Randy’s writing stems from a lifelong love of reading, beginning when he was a child with comic books, science fiction short stories, novels, and Greek mythology. “I loved having my imagination stretched, and instead of confusing me about reality, I think it helped me see reality in deeper ways. Ultimately, loving to read helped me become a better writer. Our worldviews permeate our writing, and if all we soak in is popular culture, a few hours a week at church won’t be sufficient to give us depth and durability. We need to read great books by great Christian thinkers.”

But it was a word of encouragement from a professor that made him begin to consider writing as a vocation. “When I was in Bible college, one of my professors jotted a note on a theology paper I’d written, saying he thought I should be a writer. It surprised me because I’d never thought about writing for anything but school work. But I never forgot that comment.”

Heaven: creation restored

One of Randy’s best-known books is Heaven, perhaps the most comprehensive resource on the subject. A key point he brings out is the physical reality of the New Heavens and the new Earth to come, a restored creation.

“God has never given up on his original creation. Yet somehow we’ve managed to overlook an entire biblical vocabulary that makes this point clear. Redeem. Restore. Recover. Return. Renew. Resurrect. Each of these biblical words begins with the re- prefix, suggesting a return to an original condition that was ruined or lost. God always sees us in light of what He intended us to be, and He always seeks to restore us to that design. Likewise, He sees the earth in terms of what he intended it to be, and he seeks to restore it to its original design.”

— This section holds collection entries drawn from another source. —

Model Exported from COBRA Toolbox (emilpaulitz/PCM): glycerolipid metabolism
Organism: an organism or community that the file does not name
5 reactions and 2 genes.

1. ATP:glycerol 3-phosphotransferase (R00847)
   Adenosine 5-triphosphate + Glycerol => Adenosine 5-diphosphate + H+, proton + sn-Glycerol 3-phosphate  (chloroplast)
   Note: Evidence and GPR from Uniprot or BRENDA

2. ATP:glycerol 3-phosphotransferase (reversible) (R00847_REV)
   Adenosine 5-diphosphate + H+, proton + sn-Glycerol 3-phosphate => Adenosine 5-triphosphate + Glycerol  (chloroplast)
   Note: Evidence and GPR from Uniprot or BRENDA

3. acyl-CoA:sn-glycerol-3-phosphate 1-O-acyltransferase (reversible) (R00851_REV)
   2 H+, proton + 1-Acyl-sn-glycerol 3-phosphate + CoA => Acyl-CoA + sn-Glycerol 3-phosphate  (chloroplast)
   Genes: ATTul_0_1G38800

4. acyl-CoA:sn-glycerol-3-phosphate 1-O-acyltransferase (R00851)
   Acyl-CoA + sn-Glycerol 3-phosphate => 2 H+, proton + 1-Acyl-sn-glycerol 3-phosphate + CoA  (chloroplast)
   Genes: ATTul_0_1G38800

5. UDP-sulfoquinovose synthase (SQD1), EC 3.13.1.1
   UDP-Glucose + H+, proton + Sulfite => H2O, water + UDP-6-sulfoquinovose  (chloroplast)
   Genes: ATTul_0_4G40540
   KEGG R05775
495. Lysophospholipase L1 (2-acylglycerophosphoethanolamine, iso-n150) (periplasm) (rxn99597)
   H2O + 1-13-Methyltetradecanoyl-sn-glycero-3-phosphoethanolamine => H+ + Glycerophosphoethanolamine + 13-Methyltetradecanoate  (periplasm)
   Genes: tesA [PA2856]
   Note: PROTEIN_ASSOCIATION: TesA
PROTEIN_CLASS: 3.1.1.5
SOURCE: Curation
DGR: null
DGR_ERROR: null
KEGG: null
METACYC: null
BIGG: null
IMO1056: null
KEGG_PATHWAY: null
METACYC_PATHWAY: null
MODELSEED_PATHWAY: null
REFERENCES: null

496. Cardiolipin hydrolase (periplasm, iso-n15:0) (periplasm) (rxn99610)
   H2O + Isopentadecanoylcardiolipin (B. subtilis) => H+ + 1,2-diisopentadecanoyl-sn-glycerol 3-phosphate + Diisopentadecanoylphosphatidylglycerol  (periplasm)
   Genes: PA3727
   Note: PROTEIN_ASSOCIATION: PA3727
PROTEIN_CLASS: 3.1.3.4
SOURCE: Curation
DGR: null
DGR_ERROR: null
KEGG: null
METACYC: null
BIGG: null
IMO1056: null
KEGG_PATHWAY: null
METACYC_PATHWAY: null
MODELSEED_PATHWAY: null
REFERENCES: null

497. Phospholipase A1 (1,2-di-13-methyltetradecanoyl-sn-glycerol 3-phosphate) (periplasm) (rxn99599)
   H2O + 1,2-diisopentadecanoyl-sn-glycerol 3-phosphate => H+ + 13-Methyltetradecanoate + 2-13-Methyltetradecanoyl-sn-glycerol 3-phosphate  (periplasm)
   Genes: (PA1615) or (PA2155) or (PA2949) or (PA4339)
   Note: PROTEIN_ASSOCIATION: PA1615 or PA2155 or PA2949 or PA4339
PROTEIN_CLASS: null
SOURCE: Curation
DGR: null
DGR_ERROR: null
KEGG: null
METACYC: null
BIGG: null
IMO1056: null
KEGG_PATHWAY: null
METACYC_PATHWAY: null
MODELSEED_PATHWAY: null
REFERENCES: null

498. Phospholipase A2 (1,2-di-13-methyltetradecanoyl-sn-glycerol 3-phosphate) (periplasm) (rxn99600)
   H2O + 1,2-diisopentadecanoyl-sn-glycerol 3-phosphate => H+ + 13-Methyltetradecanoate + 1-isopentadecanoyl-sn-glycerol 3-phosphate  (periplasm)
   Genes: (PA1615) or (PA2155) or (PA2949) or (PA4339)
   Note: PROTEIN_ASSOCIATION: PA1615 or PA2155 or PA2949 or PA4339
PROTEIN_CLASS: null
SOURCE: Curation
DGR: null
DGR_ERROR: null
KEGG: null
METACYC: null
BIGG: null
IMO1056: null
KEGG_PATHWAY: null
METACYC_PATHWAY: null
MODELSEED_PATHWAY: null
REFERENCES: null

499. Lysophospholipase L1 (2-acylglycerophosphotidate, iso-n150) (periplasm) (rxn99596)
   H2O + 1-isopentadecanoyl-sn-glycerol 3-phosphate => H+ + Glycerol-3-phosphate + 13-Methyltetradecanoate  (periplasm)
   Genes: tesA [PA2856]
   Note: PROTEIN_ASSOCIATION: TesA
PROTEIN_CLASS: 3.1.1.5
SOURCE: Curation
DGR: null
DGR_ERROR: null
KEGG: null
METACYC: null
BIGG: null
IMO1056: null
KEGG_PATHWAY: null
METACYC_PATHWAY: null
MODELSEED_PATHWAY: null
REFERENCES: null

500. Phosphatidate phosphatase (iso-n15:0) (periplasm) (rxn99609)
   H2O + 1,2-diisopentadecanoyl-sn-glycerol 3-phosphate => Phosphate + H+ + 1,2-Diisopentadecanoyl-sn-glycerol  (periplasm)
   Genes: PA0190
   Note: PROTEIN_ASSOCIATION: PA0190
PROTEIN_CLASS: 3.1.3.4
SOURCE: Curation
DGR: null
DGR_ERROR: null
KEGG: null
METACYC: null
BIGG: null
IMO1056: null
KEGG_PATHWAY: null
METACYC_PATHWAY: null
MODELSEED_PATHWAY: null
REFERENCES: null
Nicotinate and nicotinamide metabolism in an organism or community that the file does not name
Subsystem of GCF_964249425.1 (pascalaldo/bigg_models_data), a genome-scale metabolic model of an organism or community that the file does not name. It holds 3 reactions and 2 genes.
The model file names no subsystems; reactions are grouped by the subsystem or pathway that their identifiers have in BiGG, VMH, KEGG or MetaCyc.

- L-Aspartate + NAD+ → 2 H+ + Iminoaspartate + NADH in the cytosol. L-aspartate oxidase (EC 1.4.1.21), encoded by CLOINNGCF_964249425_18880.
- L-Aspartate + NADP+ → 2 H+ + Iminoaspartate + NADPH in the cytosol. L-aspartate oxidase (EC 1.4.1.21), encoded by CLOINNGCF_964249425_18880.
- H+ + Nicotinate + 5-Phospho-alpha-D-ribose 1-diphosphate ⇌ Nicotinate D-ribonucleotide + Diphosphate in the cytosol. NAPRTase (rev) (EC 2.4.2.11), encoded by CLOINNGCF_964249425_19210.

Genes: CLOINNGCF_964249425_18880, CLOINNGCF_964249425_19210
* sn-Glycerol 3-phosphate <=> Glycerone phosphate. sn-Glycerol 3-phosphate + NAD+ <=> Glycerone phosphate + NADH + H+ (R00842, EC 1.1.1.94). Catalysed by glycerol-3-phosphate dehydrogenase (NAD(P)+): gpsA (Erum6600).
* sn-Glycerol 3-phosphate <=> Glycerone phosphate. sn-Glycerol 3-phosphate + NADP+ <=> Glycerone phosphate + NADPH + H+ (R00844, EC 1.1.1.94). Catalysed by glycerol-3-phosphate dehydrogenase (NAD(P)+): gpsA.
* sn-Glycerol 3-phosphate <=> 1-Acyl-sn-glycerol 3-phosphate. Acyl phosphate + sn-Glycerol 3-phosphate <=> 1-Acyl-sn-glycerol 3-phosphate + Orthophosphate (R12241, EC 2.3.1.275). Catalysed by acyl phosphate:glycerol-3-phosphate acyltransferase: Erum0150.
* CDP-diacylglycerol <=> Phosphatidylglycerophosphate. CDP-diacylglycerol + sn-Glycerol 3-phosphate <=> CMP + Phosphatidylglycerophosphate (R01801, EC 2.7.8.5). Catalysed by CDP-diacylglycerol---glycerol-3-phosphate 3-phosphatidyltransferase: probable_pgsA (Erum8300).
* Phosphatidylglycerophosphate <=> Phosphatidylglycerol. Phosphatidylglycerophosphate + H2O <=> Phosphatidylglycerol + Orthophosphate (R02029, EC 3.1.3.27). Catalysed by phosphatidylglycerophosphatase A: probable_pgpA (Erum1980).
* Cys-Gly <=> Glycine + L-Cysteine. Cys-Gly + H2O <=> L-Cysteine + Glycine (R00899, EC 3.4.11.1). Catalysed by leucyl aminopeptidase: pepA (Erum6380).
* Glutathione <=> R-S-Glutathione. RX + Glutathione <=> Halide + R-S-Glutathione (R03522, EC 2.5.1.18). Catalysed by glutathione S-transferase: Erum2530.
* R-S-Cysteinylglycine <=> S-Substituted L-cysteine. R-S-Cysteinylglycine + H2O <=> S-Substituted L-cysteine + Glycine (R04951, EC 3.4.11.1). Catalysed by leucyl aminopeptidase: pepA.
* ITP <=> IDP. ATP + IDP <=> ADP + ITP (R00722, EC 2.7.4.6). Catalysed by nucleoside-diphosphate kinase: ndk.
* Acyl-[acyl-carrier protein] <=> trans-2,3-Dehydroacyl-[acyl-carrier protein]. Acyl-[acyl-carrier protein] + NADP+ <=> trans-2,3-Dehydroacyl-[acyl-carrier protein] + NADPH + H+ (R01404, EC 1.3.1.10). Catalysed by enoyl-[acyl-carrier protein] reductase I: fabI.
* Deoxycytidine <=> dCMP. dCMP + H2O <=> Deoxycytidine + Orthophosphate (R01664, EC 3.1.3.5). Catalysed by 5'/3'-nucleotidase: surE.
* Pyridoxal <=> Pyridoxamine. Pyridoxamine + H2O + Oxygen <=> Pyridoxal + Ammonia + Hydrogen peroxide (R01710, EC 1.4.3.5). Catalysed by pyridoxamine 5'-phosphate oxidase: pdxH.
* Pyridoxal <=> Pyridoxine. Pyridoxine + Oxygen <=> Pyridoxal + Hydrogen peroxide (R01711, EC 1.4.3.5). Catalysed by pyridoxamine 5'-phosphate oxidase: pdxH.
* Nicotinamide-beta-riboside <=> Nicotinamide D-ribonucleotide. Nicotinamide D-ribonucleotide + H2O <=> Nicotinamide-beta-riboside + Orthophosphate (R02323, EC 3.1.3.5). Catalysed by 5'/3'-nucleotidase: surE.
* Nicotinamide D-ribonucleotide <=> NAD+. ATP + Nicotinamide D-ribonucleotide <=> Diphosphate + NAD+ (R00137, EC 2.7.7.18). Catalysed by nicotinate-nucleotide adenylyltransferase: probable_nadD.
* Nicotinamide D-ribonucleotide <=> Nicotinate D-ribonucleotide. Nicotinamide D-ribonucleotide + H2O <=> Nicotinate D-ribonucleotide + Ammonia (R02322, EC 3.5.1.42). Catalysed by nicotinamide-nucleotide amidase: Erum8880.
* Deoxyuridine <=> dUMP. dUMP + H2O <=> Deoxyuridine + Orthophosphate (R02102, EC 3.1.3.5). Catalysed by 5'/3'-nucleotidase: surE.
* 3-Oxoacyl-[acyl-carrier protein] <=> (3R)-3-Hydroxyacyl-[acyl-carrier protein]. (3R)-3-Hydroxyacyl-[acyl-carrier protein] + NADP+ <=> 3-Oxoacyl-[acyl-carrier protein] + NADPH + H+ (R02767, EC 1.1.1.100). Catalysed by 3-oxoacyl-[acyl-carrier protein] reductase: fabG.
* (3R)-3-Hydroxyacyl-[acyl-carrier protein] <=> trans-2,3-Dehydroacyl-[acyl-carrier protein]. (3R)-3-Hydroxyacyl-[acyl-carrier protein] <=> trans-2,3-Dehydroacyl-[acyl-carrier protein] + H2O (R10208, EC 4.2.1.59). Catalysed by 3-hydroxyacyl-[acyl-carrier-protein] dehydratase: fabZ.
* Pantetheine <=> Pantetheine 4'-phosphate. ATP + Pantetheine <=> ADP + Pantetheine 4'-phosphate (R02971, EC 2.7.1.33). Catalysed by type III pantothenate kinase: Erum1800.
* 3-Carboxy-cis,cis-muconate <=> 3,4-Dihydroxybenzoate. 3,4-Dihydroxybenzoate + Oxygen <=> 3-Carboxy-cis,cis-muconate (R01631, EC 1.13.11.3). Catalysed by protocatechuate 3,4-dioxygenase, beta subunit: Erum6390.
* 3'-AMP <=> Adenosine. 3'-AMP + H2O <=> Adenosine + Orthophosphate (R01562, EC 3.1.3.6). Catalysed by 5'/3'-nucleotidase: surE.
* 3'-UMP <=> Uridine. 3'-UMP + H2O <=> Uridine + Orthophosphate (R01877, EC 3.1.3.6). Catalysed by 5'/3'-nucleotidase: surE.
* Carbamate <=> Carbamoyl phosphate. ATP + Carbamate <=> ADP + Carbamoyl phosphate (R01395, EC 6.3.5.5). Catalysed by carbamoyl-phosphate synthase large subunit: carB; carbamoyl-phosphate synthase small subunit: carA.
* D-Allose 6-phosphate <=> D-Allulose 6-phosphate (R09030, EC 5.3.1.6). Catalysed by ribose 5-phosphate isomerase B: rpiB.
* Glutaminyl-tRNA <=> L-Glutamyl-tRNA(Gln). Glutaminyl-tRNA + L-Glutamate + Orthophosphate + ADP <=> L-Glutamyl-tRNA(Gln) + L-Glutamine + ATP + H2O (R03905, EC 6.3.5.7). Catalysed by aspartyl-tRNA(Asn)/glutamyl-tRNA(Gln) amidotransferase subunit A: gatA (Erum3670); aspartyl-tRNA(Asn)/glutamyl-tRNA(Gln) amidotransferase subunit B: gatB (Erum2850); aspartyl-tRNA(Asn)/glutamyl-tRNA(Gln) amidotransferase subunit C: probable_gatC (Erum7910).
* 3'-CMP <=> Cytidine. 3'-CMP + H2O <=> Cytidine + Orthophosphate (R02370, EC 3.1.3.6). Catalysed by 5'/3'-nucleotidase: surE.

Randy argues that, “According to the prophets, the apostle Peter, and Christ himself, our destiny is to live forever on a restored and renewed Earth. If God had wanted to consign us to Hell and start over, He could have. But He didn’t. Instead, He chose to redeem what He started with—the heavens, Earth, and mankind—to bring them back, in a sense, to His original purpose. God is the ultimate salvage artist. He loves to restore things to their original condition—and make them even better. As Romans 8 makes clear, that includes not only human beings, but the entire creation.”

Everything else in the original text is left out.